Task prompt: When the line with "Organism: Davidia involucrata" appears below, start repeating lines exactly, and keep going through the line with "Folate biosynthesis"; add nothing outside that span.

------------------------------------------------

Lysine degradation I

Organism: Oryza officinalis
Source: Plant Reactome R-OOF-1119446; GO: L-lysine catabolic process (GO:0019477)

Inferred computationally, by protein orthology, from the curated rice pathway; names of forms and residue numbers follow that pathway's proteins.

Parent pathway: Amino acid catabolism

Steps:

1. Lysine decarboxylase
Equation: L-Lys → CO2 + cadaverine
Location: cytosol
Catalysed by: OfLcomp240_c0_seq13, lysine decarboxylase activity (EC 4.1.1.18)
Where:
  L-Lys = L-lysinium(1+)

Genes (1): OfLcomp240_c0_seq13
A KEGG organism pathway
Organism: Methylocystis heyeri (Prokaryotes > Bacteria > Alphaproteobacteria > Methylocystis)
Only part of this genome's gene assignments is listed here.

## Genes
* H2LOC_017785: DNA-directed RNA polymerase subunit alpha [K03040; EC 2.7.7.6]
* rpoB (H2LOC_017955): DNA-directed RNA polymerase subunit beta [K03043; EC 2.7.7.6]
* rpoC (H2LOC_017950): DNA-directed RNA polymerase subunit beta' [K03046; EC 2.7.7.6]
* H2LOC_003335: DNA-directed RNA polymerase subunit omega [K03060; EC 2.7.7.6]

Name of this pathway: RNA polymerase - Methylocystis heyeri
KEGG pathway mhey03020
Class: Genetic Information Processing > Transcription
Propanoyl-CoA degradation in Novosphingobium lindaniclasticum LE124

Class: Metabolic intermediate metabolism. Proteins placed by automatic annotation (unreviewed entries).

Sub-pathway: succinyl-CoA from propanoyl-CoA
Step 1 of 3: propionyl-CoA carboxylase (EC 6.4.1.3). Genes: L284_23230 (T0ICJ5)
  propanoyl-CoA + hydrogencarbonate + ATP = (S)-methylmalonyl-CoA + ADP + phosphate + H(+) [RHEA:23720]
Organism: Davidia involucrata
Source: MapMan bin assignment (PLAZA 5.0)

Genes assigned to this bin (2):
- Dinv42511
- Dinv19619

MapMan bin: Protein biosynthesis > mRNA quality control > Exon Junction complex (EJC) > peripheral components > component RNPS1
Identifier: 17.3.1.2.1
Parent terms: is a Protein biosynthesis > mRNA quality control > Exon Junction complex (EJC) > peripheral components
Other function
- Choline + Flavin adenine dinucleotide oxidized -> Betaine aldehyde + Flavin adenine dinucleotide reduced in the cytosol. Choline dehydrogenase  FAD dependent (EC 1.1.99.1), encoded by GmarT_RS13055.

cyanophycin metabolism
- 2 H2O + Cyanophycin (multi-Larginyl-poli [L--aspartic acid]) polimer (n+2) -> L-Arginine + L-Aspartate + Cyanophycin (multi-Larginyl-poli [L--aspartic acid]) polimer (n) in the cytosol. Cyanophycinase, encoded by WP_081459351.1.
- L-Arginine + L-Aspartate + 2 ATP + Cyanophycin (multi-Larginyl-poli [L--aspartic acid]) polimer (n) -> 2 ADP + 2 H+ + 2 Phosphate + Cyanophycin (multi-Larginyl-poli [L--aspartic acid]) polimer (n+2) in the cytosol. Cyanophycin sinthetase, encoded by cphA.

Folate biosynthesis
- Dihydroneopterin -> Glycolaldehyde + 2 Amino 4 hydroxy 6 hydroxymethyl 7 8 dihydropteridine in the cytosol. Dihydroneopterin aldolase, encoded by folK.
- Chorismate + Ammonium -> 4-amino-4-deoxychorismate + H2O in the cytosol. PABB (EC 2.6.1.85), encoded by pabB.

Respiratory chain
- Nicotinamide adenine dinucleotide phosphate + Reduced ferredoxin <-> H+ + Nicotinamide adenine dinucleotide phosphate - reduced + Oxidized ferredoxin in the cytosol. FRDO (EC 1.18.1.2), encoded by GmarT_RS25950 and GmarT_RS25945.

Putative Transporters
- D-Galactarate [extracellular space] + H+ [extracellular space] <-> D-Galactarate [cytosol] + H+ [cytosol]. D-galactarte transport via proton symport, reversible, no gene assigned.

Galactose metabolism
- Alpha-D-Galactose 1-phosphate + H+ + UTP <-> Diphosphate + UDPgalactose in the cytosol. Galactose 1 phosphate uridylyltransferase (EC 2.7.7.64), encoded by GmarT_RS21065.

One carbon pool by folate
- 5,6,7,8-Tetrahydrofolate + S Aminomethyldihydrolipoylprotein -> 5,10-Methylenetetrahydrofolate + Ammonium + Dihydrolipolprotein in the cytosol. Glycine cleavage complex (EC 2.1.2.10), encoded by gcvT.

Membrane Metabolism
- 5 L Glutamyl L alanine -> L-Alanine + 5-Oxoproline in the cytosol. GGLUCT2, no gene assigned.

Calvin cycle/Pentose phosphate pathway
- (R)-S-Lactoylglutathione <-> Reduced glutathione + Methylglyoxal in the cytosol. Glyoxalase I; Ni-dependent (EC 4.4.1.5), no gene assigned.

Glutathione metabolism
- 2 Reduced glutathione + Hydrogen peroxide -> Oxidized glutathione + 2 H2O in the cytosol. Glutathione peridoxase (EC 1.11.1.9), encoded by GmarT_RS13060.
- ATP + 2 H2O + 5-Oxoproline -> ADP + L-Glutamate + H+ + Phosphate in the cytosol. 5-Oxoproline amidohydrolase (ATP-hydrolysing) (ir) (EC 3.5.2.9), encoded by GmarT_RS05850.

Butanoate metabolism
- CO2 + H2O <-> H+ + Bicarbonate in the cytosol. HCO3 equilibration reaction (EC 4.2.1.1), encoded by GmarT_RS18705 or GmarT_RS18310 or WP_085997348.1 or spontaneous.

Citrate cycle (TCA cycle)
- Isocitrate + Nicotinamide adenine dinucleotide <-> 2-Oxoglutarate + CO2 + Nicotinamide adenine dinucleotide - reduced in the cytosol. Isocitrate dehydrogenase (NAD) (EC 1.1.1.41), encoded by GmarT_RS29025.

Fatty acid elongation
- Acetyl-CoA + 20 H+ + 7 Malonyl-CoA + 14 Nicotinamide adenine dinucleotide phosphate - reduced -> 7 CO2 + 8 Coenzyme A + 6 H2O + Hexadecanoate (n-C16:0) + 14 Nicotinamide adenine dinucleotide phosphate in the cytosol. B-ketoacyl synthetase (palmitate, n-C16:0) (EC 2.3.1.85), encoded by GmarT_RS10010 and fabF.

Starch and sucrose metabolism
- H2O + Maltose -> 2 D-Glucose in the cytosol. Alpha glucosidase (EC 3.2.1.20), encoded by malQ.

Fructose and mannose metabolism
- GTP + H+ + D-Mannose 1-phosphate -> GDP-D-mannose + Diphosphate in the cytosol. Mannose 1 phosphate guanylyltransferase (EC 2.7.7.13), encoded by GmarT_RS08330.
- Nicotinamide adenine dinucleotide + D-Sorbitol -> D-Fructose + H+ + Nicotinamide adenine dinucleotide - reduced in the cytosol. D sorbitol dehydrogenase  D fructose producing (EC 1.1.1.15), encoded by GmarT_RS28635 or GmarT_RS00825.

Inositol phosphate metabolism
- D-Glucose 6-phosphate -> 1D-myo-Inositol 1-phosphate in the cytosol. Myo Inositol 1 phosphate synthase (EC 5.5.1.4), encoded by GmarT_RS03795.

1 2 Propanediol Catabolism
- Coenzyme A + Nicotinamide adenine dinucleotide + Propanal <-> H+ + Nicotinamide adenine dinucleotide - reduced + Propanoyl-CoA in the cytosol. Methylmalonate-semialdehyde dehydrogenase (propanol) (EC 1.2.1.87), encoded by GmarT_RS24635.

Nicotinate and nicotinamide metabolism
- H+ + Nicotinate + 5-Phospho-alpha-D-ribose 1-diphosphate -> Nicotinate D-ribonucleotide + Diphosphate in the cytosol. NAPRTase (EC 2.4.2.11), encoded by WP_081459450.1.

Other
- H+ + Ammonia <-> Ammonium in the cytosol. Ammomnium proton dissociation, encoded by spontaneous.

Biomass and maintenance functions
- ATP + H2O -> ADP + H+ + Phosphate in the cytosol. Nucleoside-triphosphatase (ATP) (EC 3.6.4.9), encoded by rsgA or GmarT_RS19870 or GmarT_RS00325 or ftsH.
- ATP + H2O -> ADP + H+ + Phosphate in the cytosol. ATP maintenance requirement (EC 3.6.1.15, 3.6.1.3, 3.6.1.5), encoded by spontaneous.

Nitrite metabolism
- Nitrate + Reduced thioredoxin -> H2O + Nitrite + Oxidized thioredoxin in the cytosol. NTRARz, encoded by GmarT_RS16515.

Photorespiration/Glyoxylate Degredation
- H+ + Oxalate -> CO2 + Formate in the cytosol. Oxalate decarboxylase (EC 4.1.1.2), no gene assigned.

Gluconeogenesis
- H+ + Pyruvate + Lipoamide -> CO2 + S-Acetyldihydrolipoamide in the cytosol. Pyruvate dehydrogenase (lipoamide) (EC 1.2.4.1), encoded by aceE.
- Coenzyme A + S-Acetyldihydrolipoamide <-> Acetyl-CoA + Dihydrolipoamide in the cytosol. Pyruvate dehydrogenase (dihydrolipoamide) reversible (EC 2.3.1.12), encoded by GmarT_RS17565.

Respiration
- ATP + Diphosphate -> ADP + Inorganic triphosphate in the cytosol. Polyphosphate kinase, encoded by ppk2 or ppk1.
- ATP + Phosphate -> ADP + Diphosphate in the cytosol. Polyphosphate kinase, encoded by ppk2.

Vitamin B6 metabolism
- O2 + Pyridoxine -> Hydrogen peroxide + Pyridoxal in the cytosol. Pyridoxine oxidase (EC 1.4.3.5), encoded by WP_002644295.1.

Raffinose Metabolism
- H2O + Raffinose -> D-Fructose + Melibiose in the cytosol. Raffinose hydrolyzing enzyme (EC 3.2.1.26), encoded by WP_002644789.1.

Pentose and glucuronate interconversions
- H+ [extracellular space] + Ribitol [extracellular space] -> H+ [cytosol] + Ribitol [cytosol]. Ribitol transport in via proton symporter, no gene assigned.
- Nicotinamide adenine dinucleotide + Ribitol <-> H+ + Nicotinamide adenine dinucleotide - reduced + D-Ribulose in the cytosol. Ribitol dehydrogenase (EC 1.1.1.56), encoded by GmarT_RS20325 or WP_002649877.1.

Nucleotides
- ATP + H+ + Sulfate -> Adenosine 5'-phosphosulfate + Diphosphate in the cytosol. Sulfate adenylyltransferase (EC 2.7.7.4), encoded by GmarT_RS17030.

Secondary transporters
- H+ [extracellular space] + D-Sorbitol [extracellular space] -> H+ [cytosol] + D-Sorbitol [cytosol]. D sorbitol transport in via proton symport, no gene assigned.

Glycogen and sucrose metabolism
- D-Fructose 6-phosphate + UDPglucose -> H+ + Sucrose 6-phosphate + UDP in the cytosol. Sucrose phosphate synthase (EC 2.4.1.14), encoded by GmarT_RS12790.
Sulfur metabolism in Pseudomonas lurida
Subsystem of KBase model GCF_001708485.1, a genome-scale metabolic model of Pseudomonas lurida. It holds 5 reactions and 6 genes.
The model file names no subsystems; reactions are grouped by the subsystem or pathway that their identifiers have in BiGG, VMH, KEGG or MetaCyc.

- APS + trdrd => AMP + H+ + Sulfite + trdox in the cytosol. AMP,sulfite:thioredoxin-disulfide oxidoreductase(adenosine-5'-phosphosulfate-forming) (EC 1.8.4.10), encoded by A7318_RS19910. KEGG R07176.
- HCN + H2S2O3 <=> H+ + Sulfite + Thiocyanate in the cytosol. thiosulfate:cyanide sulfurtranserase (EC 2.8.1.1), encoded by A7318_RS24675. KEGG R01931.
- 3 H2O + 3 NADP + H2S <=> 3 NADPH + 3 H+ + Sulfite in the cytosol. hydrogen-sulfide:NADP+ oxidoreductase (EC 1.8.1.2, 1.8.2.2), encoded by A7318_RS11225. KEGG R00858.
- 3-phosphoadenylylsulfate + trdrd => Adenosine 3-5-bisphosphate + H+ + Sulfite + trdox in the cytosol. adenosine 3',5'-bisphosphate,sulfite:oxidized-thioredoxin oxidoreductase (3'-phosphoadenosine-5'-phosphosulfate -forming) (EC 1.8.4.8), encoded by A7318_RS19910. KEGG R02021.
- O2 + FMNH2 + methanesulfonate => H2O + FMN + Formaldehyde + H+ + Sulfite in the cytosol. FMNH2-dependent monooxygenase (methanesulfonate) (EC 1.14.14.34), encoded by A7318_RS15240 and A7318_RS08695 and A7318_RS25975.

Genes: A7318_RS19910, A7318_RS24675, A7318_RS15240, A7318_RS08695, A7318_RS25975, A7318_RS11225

------------------------------------------------

Written response:
Organism: Davidia involucrata
Source: MapMan bin assignment (PLAZA 5.0)

Genes assigned to this bin (2):
- Dinv42511
- Dinv19619

MapMan bin: Protein biosynthesis > mRNA quality control > Exon Junction complex (EJC) > peripheral components > component RNPS1
Identifier: 17.3.1.2.1
Parent terms: is a Protein biosynthesis > mRNA quality control > Exon Junction complex (EJC) > peripheral components
Other function
- Choline + Flavin adenine dinucleotide oxidized -> Betaine aldehyde + Flavin adenine dinucleotide reduced in the cytosol. Choline dehydrogenase  FAD dependent (EC 1.1.99.1), encoded by GmarT_RS13055.

cyanophycin metabolism
- 2 H2O + Cyanophycin (multi-Larginyl-poli [L--aspartic acid]) polimer (n+2) -> L-Arginine + L-Aspartate + Cyanophycin (multi-Larginyl-poli [L--aspartic acid]) polimer (n) in the cytosol. Cyanophycinase, encoded by WP_081459351.1.
- L-Arginine + L-Aspartate + 2 ATP + Cyanophycin (multi-Larginyl-poli [L--aspartic acid]) polimer (n) -> 2 ADP + 2 H+ + 2 Phosphate + Cyanophycin (multi-Larginyl-poli [L--aspartic acid]) polimer (n+2) in the cytosol. Cyanophycin sinthetase, encoded by cphA.

Folate biosynthesis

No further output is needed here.